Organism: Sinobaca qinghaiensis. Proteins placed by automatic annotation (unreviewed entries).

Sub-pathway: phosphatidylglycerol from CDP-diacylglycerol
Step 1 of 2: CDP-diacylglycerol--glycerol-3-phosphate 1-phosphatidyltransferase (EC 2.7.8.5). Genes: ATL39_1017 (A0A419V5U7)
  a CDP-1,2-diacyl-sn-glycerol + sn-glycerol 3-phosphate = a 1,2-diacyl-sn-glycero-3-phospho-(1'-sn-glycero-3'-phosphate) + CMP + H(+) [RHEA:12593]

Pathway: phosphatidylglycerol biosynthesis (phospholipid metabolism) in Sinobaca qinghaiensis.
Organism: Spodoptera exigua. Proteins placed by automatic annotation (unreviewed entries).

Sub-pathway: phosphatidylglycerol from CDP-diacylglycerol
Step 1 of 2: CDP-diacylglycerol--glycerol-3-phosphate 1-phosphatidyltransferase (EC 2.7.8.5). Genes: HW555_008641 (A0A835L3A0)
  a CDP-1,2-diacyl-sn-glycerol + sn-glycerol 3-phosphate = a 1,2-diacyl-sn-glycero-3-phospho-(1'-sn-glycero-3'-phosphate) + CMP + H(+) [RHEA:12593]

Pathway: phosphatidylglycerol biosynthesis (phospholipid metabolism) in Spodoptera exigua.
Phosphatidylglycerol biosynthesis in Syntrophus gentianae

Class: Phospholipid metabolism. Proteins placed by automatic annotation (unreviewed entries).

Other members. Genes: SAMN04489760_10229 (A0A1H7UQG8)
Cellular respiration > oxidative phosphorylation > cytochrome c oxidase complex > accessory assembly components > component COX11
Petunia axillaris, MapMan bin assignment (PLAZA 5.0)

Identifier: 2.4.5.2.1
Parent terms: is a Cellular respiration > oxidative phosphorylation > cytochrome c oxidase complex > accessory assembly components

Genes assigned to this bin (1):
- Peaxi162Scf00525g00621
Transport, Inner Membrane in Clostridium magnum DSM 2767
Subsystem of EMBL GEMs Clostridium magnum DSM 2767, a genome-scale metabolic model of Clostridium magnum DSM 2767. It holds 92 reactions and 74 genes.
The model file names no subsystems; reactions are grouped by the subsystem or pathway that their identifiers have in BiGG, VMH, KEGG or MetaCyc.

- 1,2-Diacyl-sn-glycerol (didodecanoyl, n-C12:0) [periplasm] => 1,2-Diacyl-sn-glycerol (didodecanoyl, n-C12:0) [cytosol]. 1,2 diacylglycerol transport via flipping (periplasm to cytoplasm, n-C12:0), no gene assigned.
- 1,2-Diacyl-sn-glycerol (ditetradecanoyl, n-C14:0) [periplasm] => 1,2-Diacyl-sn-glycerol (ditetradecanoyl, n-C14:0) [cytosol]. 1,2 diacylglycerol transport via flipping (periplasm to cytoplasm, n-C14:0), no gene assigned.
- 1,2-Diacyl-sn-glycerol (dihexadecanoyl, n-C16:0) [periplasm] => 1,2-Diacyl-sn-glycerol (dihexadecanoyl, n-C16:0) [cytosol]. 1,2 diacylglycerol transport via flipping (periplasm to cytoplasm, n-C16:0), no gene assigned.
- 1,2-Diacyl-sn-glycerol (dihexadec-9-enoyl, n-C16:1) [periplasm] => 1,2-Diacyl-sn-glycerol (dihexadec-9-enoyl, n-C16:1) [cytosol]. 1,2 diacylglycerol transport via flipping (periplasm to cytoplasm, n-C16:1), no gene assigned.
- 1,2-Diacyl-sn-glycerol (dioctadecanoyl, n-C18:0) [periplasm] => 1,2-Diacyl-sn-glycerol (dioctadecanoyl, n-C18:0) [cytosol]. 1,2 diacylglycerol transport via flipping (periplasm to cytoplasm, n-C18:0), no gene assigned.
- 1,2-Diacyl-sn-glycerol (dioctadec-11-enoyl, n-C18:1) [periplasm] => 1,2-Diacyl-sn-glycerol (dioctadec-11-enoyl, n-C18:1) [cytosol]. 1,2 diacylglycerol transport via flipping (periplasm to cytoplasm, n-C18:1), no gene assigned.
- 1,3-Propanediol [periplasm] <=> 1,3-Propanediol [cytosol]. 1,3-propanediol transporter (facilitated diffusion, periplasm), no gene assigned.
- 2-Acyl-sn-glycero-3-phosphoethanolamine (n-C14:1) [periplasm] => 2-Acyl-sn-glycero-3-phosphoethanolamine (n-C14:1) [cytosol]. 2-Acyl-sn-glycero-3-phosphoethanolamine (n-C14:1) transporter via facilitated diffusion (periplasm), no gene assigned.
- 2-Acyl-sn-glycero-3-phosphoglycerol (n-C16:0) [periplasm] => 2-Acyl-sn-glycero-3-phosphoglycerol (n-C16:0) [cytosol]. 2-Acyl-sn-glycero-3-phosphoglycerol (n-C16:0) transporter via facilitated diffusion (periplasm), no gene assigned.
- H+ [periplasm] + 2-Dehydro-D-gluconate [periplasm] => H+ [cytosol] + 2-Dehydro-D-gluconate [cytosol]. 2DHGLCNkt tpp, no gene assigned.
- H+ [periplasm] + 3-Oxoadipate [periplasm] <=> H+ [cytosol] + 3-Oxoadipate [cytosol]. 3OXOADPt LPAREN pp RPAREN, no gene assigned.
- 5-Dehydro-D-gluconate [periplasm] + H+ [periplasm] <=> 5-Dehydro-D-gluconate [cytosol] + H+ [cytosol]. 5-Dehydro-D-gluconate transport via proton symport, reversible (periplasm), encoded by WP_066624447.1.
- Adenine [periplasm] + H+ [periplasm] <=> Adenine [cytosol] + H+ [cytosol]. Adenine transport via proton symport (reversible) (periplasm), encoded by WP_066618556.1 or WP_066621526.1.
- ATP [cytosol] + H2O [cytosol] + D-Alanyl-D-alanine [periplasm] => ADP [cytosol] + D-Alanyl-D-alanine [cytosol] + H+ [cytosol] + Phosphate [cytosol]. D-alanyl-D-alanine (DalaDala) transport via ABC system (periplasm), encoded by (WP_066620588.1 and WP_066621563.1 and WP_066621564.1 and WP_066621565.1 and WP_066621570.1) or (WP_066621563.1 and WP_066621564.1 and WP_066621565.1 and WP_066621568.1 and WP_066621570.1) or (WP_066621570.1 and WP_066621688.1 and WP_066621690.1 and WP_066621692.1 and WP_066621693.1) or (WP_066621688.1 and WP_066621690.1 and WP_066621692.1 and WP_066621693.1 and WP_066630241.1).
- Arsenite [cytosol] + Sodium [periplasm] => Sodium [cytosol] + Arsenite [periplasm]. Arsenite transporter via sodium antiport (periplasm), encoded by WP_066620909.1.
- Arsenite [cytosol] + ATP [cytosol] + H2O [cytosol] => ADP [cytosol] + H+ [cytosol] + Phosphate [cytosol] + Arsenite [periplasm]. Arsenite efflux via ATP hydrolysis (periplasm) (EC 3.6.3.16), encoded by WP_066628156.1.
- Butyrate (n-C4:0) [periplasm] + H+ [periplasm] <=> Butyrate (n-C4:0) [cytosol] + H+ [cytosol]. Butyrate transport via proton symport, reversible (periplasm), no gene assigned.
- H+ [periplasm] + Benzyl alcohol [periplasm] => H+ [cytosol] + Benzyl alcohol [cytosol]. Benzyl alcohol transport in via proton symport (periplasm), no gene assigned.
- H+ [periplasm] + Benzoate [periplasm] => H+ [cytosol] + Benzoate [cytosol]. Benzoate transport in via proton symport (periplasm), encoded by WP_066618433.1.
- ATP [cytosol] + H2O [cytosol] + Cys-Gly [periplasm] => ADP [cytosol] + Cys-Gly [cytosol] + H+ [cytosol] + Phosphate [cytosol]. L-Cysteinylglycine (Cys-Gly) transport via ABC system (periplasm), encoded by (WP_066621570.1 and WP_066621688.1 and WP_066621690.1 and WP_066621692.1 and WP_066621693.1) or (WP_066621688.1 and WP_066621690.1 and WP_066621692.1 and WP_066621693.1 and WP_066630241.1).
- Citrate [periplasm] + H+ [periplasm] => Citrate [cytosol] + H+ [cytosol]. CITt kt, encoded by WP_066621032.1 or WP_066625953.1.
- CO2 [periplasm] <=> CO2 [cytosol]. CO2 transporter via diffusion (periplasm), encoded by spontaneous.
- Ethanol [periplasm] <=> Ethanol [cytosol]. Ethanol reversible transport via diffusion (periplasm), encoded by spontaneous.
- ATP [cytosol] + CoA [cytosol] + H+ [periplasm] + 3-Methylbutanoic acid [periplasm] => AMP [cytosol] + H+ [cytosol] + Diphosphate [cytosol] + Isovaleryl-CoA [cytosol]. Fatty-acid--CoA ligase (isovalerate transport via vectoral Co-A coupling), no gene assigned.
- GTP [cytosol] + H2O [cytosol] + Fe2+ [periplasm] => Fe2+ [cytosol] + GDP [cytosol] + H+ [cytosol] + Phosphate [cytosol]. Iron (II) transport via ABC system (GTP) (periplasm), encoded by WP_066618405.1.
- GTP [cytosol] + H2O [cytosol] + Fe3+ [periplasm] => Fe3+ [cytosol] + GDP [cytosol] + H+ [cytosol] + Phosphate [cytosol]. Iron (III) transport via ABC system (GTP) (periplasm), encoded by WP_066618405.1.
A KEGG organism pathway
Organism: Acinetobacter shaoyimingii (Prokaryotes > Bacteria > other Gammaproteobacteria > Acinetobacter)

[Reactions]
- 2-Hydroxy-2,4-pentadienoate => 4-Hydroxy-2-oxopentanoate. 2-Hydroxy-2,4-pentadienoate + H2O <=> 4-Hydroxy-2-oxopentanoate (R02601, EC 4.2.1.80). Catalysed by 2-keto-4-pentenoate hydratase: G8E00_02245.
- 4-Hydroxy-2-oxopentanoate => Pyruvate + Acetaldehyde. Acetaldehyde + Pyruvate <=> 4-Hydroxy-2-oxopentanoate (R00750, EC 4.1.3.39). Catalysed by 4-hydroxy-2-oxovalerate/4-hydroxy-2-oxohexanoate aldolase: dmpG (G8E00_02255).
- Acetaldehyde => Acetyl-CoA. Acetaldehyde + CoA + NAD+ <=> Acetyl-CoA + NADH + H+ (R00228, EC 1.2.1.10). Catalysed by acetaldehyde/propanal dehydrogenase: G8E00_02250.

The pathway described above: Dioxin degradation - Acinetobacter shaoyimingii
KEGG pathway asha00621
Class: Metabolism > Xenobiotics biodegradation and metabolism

- **Task prompt**: Out of the listing above, reproduce exactly the lines from the one with "Phosphatidylglycerol biosynthesis in" up to and including the one with "Identifier: 2.4.5.2.1".

- **Exercise result**:
Phosphatidylglycerol biosynthesis in Syntrophus gentianae

Class: Phospholipid metabolism. Proteins placed by automatic annotation (unreviewed entries).

Other members. Genes: SAMN04489760_10229 (A0A1H7UQG8)
Cellular respiration > oxidative phosphorylation > cytochrome c oxidase complex > accessory assembly components > component COX11
Petunia axillaris, MapMan bin assignment (PLAZA 5.0)

Identifier: 2.4.5.2.1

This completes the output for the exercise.